* Data
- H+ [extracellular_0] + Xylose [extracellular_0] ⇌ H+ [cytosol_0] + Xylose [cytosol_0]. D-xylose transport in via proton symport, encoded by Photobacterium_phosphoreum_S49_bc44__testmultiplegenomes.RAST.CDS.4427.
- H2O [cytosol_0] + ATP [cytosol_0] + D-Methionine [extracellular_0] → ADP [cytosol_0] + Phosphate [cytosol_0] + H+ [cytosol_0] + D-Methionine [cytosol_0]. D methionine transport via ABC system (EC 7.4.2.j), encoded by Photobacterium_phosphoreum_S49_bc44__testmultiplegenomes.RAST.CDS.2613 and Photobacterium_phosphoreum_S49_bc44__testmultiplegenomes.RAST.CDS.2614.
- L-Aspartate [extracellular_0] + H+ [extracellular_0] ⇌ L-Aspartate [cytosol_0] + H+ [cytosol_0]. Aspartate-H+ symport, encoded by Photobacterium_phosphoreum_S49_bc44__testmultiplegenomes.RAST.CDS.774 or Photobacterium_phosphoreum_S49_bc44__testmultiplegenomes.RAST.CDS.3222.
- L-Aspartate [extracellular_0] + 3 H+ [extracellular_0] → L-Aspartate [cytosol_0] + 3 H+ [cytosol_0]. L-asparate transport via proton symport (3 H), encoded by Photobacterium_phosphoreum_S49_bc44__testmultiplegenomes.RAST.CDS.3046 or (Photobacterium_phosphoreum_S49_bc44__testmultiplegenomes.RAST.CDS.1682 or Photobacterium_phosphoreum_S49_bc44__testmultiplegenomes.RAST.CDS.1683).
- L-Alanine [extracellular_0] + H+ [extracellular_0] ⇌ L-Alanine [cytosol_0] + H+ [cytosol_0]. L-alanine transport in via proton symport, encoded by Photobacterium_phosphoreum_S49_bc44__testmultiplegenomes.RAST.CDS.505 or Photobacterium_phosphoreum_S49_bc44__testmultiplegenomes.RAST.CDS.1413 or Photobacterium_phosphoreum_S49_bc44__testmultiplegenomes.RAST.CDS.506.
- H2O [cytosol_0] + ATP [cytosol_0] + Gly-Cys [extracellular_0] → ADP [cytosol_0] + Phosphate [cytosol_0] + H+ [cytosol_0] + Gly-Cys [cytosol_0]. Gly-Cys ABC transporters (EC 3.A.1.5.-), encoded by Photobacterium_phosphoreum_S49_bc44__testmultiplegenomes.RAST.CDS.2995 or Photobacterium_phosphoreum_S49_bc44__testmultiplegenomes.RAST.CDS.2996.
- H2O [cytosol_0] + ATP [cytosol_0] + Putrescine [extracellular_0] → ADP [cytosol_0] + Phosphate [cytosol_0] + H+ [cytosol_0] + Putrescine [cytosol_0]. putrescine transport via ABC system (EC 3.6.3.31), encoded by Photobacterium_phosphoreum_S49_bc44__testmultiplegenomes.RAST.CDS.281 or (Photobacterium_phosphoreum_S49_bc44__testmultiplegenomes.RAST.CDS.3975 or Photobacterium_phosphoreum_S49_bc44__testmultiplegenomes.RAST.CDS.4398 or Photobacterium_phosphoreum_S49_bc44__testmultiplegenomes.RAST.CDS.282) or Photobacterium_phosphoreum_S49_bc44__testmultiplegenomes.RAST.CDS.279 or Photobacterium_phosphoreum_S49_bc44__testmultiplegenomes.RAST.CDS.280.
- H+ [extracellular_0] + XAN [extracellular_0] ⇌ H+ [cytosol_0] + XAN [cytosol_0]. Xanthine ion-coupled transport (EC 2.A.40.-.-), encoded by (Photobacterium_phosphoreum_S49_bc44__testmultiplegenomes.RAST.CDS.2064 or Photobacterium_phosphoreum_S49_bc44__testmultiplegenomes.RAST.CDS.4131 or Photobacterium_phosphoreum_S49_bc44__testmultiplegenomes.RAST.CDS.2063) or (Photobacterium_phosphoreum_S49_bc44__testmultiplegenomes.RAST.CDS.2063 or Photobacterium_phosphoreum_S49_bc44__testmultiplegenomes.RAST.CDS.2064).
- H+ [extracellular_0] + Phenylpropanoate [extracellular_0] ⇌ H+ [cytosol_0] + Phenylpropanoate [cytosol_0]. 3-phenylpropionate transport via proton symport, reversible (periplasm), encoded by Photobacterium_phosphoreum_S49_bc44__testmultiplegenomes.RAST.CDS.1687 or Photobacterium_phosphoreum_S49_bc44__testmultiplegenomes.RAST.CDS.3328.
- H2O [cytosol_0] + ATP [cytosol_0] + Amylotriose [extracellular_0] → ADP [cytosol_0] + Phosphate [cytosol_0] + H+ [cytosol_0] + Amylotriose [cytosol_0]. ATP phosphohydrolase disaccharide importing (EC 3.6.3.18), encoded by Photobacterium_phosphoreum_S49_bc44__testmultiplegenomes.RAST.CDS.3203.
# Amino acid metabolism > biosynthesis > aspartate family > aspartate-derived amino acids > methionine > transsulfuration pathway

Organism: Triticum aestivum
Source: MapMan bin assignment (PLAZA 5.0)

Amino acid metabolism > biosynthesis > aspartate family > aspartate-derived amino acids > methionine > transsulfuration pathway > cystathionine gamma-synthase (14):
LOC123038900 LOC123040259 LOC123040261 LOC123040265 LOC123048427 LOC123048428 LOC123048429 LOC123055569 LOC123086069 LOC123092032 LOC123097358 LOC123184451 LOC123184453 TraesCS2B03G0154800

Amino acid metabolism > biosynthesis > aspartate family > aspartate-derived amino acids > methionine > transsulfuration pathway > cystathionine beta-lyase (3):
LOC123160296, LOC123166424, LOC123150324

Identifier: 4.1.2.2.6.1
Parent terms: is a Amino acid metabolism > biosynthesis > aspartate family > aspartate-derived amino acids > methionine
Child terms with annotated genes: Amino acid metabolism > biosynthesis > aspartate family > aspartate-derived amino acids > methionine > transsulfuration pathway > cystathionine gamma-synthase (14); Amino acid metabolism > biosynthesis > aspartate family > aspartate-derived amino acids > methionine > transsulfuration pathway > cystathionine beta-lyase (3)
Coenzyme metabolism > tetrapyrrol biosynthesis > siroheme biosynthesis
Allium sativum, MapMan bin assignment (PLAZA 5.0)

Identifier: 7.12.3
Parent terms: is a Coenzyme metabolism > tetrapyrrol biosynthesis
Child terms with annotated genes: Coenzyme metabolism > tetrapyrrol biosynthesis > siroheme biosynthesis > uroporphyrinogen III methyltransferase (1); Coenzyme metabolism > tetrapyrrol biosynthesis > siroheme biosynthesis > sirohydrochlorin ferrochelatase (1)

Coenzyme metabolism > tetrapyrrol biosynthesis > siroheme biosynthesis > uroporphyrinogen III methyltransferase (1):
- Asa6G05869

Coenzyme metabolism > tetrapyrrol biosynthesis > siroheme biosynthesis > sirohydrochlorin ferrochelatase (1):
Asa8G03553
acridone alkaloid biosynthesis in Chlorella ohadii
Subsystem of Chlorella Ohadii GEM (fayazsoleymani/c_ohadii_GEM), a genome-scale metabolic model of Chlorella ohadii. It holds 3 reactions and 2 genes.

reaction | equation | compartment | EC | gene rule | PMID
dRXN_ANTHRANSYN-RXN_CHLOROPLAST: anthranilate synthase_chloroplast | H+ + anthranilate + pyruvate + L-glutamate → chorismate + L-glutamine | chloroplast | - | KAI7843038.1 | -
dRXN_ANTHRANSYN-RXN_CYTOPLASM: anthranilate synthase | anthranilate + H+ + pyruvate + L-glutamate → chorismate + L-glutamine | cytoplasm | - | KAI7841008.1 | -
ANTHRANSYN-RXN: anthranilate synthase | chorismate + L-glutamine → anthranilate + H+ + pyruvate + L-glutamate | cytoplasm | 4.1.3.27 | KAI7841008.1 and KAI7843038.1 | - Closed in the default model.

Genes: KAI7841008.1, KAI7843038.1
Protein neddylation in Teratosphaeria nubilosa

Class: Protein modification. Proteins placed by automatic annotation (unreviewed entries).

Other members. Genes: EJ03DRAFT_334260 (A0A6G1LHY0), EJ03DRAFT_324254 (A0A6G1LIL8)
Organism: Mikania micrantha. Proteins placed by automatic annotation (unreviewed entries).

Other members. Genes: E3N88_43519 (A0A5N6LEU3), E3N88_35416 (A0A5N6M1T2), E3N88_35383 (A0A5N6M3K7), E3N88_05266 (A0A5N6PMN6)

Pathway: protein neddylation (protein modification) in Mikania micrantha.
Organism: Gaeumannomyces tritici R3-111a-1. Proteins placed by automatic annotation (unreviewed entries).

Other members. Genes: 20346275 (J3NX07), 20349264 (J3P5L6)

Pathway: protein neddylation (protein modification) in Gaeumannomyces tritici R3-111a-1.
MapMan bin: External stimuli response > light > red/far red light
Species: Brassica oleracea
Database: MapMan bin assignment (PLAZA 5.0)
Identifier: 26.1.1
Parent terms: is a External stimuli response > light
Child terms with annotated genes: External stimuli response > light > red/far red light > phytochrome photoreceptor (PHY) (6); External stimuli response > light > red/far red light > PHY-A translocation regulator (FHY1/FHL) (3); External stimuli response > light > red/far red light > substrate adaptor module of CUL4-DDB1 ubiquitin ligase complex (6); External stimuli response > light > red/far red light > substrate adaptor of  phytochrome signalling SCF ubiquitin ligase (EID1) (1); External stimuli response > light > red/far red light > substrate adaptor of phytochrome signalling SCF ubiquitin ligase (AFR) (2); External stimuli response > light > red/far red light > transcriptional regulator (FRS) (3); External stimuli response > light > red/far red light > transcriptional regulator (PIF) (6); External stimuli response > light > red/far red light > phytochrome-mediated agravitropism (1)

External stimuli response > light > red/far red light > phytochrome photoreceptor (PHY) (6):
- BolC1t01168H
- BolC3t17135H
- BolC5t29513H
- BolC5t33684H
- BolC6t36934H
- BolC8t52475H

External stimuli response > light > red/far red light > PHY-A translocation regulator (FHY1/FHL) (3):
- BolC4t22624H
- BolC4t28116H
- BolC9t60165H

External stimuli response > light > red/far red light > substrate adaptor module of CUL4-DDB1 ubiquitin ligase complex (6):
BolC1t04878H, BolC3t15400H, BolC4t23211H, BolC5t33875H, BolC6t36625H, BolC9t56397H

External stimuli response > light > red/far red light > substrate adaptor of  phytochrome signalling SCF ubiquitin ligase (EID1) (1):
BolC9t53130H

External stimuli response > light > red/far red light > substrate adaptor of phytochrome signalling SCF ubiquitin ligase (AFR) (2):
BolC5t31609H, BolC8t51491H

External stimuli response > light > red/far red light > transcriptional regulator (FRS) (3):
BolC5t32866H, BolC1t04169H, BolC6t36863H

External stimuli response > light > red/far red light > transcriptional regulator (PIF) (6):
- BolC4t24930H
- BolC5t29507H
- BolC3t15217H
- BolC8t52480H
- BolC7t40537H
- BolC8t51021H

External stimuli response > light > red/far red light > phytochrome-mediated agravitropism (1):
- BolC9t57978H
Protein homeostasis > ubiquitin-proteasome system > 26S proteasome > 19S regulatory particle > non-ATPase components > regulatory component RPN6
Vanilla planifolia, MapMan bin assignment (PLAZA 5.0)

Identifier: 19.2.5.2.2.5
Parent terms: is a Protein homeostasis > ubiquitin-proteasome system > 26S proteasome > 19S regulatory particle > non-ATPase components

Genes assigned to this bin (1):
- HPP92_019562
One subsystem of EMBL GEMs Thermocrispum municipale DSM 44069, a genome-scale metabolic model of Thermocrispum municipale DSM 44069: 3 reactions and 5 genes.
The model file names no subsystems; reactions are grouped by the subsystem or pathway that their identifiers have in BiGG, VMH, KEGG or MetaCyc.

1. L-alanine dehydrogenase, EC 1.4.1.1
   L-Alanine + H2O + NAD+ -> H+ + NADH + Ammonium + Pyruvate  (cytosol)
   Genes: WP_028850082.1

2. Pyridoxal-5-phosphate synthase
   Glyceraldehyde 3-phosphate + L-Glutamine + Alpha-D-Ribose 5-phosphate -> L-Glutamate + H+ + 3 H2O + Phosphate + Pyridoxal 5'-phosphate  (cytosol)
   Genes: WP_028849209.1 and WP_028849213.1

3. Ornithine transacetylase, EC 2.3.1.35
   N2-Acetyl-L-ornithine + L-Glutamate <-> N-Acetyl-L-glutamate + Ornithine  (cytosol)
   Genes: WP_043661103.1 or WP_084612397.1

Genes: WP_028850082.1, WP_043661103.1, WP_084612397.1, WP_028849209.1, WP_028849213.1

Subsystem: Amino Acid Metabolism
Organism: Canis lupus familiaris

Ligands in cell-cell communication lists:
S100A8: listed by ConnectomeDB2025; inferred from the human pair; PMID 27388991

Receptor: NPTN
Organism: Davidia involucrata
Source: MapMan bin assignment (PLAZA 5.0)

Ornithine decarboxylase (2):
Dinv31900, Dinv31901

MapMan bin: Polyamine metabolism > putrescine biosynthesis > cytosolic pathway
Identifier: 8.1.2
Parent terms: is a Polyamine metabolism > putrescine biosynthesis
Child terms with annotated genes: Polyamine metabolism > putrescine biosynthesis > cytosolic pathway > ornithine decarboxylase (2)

* What you will do
Exactly the lines above from the one with "Organism: Triticum aestivum" to the one with "Parent terms: is a Coenzyme", both included, are to be quoted; leave the rest out.

* Reply
Organism: Triticum aestivum
Source: MapMan bin assignment (PLAZA 5.0)

Amino acid metabolism > biosynthesis > aspartate family > aspartate-derived amino acids > methionine > transsulfuration pathway > cystathionine gamma-synthase (14):
LOC123038900 LOC123040259 LOC123040261 LOC123040265 LOC123048427 LOC123048428 LOC123048429 LOC123055569 LOC123086069 LOC123092032 LOC123097358 LOC123184451 LOC123184453 TraesCS2B03G0154800

Amino acid metabolism > biosynthesis > aspartate family > aspartate-derived amino acids > methionine > transsulfuration pathway > cystathionine beta-lyase (3):
LOC123160296, LOC123166424, LOC123150324

Identifier: 4.1.2.2.6.1
Parent terms: is a Amino acid metabolism > biosynthesis > aspartate family > aspartate-derived amino acids > methionine
Child terms with annotated genes: Amino acid metabolism > biosynthesis > aspartate family > aspartate-derived amino acids > methionine > transsulfuration pathway > cystathionine gamma-synthase (14); Amino acid metabolism > biosynthesis > aspartate family > aspartate-derived amino acids > methionine > transsulfuration pathway > cystathionine beta-lyase (3)
Coenzyme metabolism > tetrapyrrol biosynthesis > siroheme biosynthesis
Allium sativum, MapMan bin assignment (PLAZA 5.0)

Identifier: 7.12.3
Parent terms: is a Coenzyme metabolism > tetrapyrrol biosynthesis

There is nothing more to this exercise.